Gene list: ZNF318
Species: Homo sapiens
Database: Enrichr library BioPlex 2017
Set type: proteins that physically interact with the named protein or belong to its complex
Resource: http://bioplex.hms.harvard.edu/

Genes (16):
- AP1G2 (adaptor related protein complex 1 subunit gamma 2)
- APOBEC3D (apolipoprotein B mRNA editing enzyme catalytic subunit 3D)
- ASB3 (ankyrin repeat and SOCS box containing 3)
- BAG4 (BAG cochaperone 4)
- C6orf141 (chromosome 6 open reading frame 141)
- CDC16 (cell division cycle 16)
- CELA1 (chymotrypsin like elastase 1)
- CORO6 (coronin 6)
- CPNE2 (copine 2)
- FHIP2B (FHF complex subunit HOOK interacting protein 2B)
- IL17RA (interleukin 17 receptor A)
- KYAT1 (kynurenine aminotransferase 1)
- NCAPH2 (non-SMC condensin II complex subunit H2)
- P4HA3 (prolyl 4-hydroxylase subunit alpha 3)
- PRPF39 (pre-mRNA processing factor 39)
- SIRT6 (sirtuin 6)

• • • • • • •

▶ _Required action_: Above are the records; copy each line from them that includes the string "complex".

▶ _Task response_:
Set type: proteins that physically interact with the named protein or belong to its complex
- AP1G2 (adaptor related protein complex 1 subunit gamma 2)
- FHIP2B (FHF complex subunit HOOK interacting protein 2B)
- NCAPH2 (non-SMC condensin II complex subunit H2)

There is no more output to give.